DATASET CONTENT >>

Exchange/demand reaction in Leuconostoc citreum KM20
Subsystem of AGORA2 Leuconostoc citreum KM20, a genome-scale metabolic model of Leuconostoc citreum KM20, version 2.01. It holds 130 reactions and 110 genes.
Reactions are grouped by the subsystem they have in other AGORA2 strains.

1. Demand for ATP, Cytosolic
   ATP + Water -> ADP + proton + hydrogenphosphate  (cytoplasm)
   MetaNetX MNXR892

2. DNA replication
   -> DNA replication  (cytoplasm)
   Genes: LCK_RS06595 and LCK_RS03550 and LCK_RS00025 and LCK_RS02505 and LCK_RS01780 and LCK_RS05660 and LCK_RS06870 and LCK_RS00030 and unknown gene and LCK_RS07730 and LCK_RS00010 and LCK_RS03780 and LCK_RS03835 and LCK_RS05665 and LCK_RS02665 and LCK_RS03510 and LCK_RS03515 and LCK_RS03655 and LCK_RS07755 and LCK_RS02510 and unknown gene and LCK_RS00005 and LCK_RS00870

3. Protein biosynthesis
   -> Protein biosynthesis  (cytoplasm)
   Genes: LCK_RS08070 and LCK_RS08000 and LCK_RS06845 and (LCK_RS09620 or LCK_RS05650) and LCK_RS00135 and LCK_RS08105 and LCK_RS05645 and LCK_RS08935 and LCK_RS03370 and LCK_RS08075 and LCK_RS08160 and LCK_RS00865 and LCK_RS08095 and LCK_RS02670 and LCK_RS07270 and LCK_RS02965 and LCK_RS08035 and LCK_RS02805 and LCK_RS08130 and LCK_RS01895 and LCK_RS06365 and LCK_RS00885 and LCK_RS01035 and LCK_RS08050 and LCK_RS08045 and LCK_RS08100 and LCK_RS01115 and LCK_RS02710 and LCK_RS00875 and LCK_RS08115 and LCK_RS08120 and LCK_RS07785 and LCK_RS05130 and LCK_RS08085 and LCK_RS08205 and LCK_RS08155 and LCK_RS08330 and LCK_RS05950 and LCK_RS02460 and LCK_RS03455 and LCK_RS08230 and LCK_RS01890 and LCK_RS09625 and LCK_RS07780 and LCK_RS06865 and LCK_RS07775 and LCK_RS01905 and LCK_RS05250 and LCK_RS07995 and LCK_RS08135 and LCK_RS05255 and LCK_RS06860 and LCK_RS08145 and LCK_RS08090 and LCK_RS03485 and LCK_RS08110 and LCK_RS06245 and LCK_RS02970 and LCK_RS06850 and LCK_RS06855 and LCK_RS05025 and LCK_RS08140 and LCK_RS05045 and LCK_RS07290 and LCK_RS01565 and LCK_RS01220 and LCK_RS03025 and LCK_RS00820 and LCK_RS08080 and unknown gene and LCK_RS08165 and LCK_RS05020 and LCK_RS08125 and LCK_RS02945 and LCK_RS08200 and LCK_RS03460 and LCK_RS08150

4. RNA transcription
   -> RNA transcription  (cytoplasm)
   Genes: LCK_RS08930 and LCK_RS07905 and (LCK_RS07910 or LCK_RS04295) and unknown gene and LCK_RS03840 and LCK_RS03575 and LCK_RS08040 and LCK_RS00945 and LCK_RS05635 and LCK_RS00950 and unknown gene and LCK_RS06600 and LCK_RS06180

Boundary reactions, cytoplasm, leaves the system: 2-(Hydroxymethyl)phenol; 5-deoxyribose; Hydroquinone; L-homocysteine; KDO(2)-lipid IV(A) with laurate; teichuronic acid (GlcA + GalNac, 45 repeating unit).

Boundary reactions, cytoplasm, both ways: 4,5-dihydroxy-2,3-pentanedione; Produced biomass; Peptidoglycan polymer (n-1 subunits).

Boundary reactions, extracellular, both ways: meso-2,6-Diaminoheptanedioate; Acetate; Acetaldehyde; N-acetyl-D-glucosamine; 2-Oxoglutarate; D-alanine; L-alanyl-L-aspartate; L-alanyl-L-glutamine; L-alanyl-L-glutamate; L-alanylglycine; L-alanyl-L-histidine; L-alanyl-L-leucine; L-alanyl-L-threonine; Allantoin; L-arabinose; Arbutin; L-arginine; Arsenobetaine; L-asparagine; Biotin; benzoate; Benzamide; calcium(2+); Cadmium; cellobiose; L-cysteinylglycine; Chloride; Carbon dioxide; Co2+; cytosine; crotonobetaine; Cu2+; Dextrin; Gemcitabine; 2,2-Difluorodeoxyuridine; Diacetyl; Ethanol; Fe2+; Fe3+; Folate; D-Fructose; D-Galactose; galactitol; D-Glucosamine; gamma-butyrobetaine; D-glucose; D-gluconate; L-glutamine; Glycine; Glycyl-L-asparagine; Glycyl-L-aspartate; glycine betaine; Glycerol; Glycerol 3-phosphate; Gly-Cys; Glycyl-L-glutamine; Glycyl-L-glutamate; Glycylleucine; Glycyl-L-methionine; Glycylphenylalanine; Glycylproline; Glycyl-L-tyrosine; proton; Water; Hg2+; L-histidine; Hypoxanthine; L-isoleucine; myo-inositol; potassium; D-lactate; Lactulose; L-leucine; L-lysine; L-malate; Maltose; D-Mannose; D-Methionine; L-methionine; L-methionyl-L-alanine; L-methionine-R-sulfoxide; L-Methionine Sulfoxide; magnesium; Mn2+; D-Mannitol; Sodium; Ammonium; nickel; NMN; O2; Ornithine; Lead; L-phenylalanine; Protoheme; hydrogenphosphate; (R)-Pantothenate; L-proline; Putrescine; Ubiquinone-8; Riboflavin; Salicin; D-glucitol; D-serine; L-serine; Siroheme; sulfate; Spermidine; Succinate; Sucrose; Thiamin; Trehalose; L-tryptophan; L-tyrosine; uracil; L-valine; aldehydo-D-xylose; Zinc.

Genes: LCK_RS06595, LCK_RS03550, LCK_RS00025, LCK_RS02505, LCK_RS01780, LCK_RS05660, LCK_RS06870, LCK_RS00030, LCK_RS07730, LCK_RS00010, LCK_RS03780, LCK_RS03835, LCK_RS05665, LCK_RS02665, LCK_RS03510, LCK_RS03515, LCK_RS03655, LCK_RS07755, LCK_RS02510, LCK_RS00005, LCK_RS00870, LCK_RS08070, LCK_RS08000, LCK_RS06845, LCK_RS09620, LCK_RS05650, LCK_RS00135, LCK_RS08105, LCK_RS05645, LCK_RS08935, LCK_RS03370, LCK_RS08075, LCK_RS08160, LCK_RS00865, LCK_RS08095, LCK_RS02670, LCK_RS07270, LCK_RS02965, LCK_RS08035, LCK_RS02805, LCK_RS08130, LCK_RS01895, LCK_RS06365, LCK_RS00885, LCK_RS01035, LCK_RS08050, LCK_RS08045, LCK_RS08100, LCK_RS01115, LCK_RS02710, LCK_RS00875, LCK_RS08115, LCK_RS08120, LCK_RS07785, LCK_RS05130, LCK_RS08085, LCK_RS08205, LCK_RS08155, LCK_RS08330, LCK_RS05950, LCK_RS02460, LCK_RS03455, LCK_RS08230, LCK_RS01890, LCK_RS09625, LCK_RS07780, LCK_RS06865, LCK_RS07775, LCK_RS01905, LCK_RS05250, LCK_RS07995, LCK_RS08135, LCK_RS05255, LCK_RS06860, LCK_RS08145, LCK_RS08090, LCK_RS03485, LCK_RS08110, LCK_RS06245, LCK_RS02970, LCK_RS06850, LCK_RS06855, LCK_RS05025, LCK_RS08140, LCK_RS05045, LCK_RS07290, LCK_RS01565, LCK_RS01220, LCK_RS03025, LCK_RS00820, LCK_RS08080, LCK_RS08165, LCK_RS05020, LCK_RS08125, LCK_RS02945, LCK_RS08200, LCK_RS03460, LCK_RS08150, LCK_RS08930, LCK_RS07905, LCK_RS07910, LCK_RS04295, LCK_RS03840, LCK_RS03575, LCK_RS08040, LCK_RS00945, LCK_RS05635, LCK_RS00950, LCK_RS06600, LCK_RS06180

YOUR INSTRUCTIONS >>
All lines from the top of the data through the line containing "-> DNA replication" need to be retyped exactly, and nothing more.

TASK SOLUTION >>
Exchange/demand reaction in Leuconostoc citreum KM20
Subsystem of AGORA2 Leuconostoc citreum KM20, a genome-scale metabolic model of Leuconostoc citreum KM20, version 2.01. It holds 130 reactions and 110 genes.
Reactions are grouped by the subsystem they have in other AGORA2 strains.

1. Demand for ATP, Cytosolic
   ATP + Water -> ADP + proton + hydrogenphosphate  (cytoplasm)
   MetaNetX MNXR892

2. DNA replication
   -> DNA replication  (cytoplasm)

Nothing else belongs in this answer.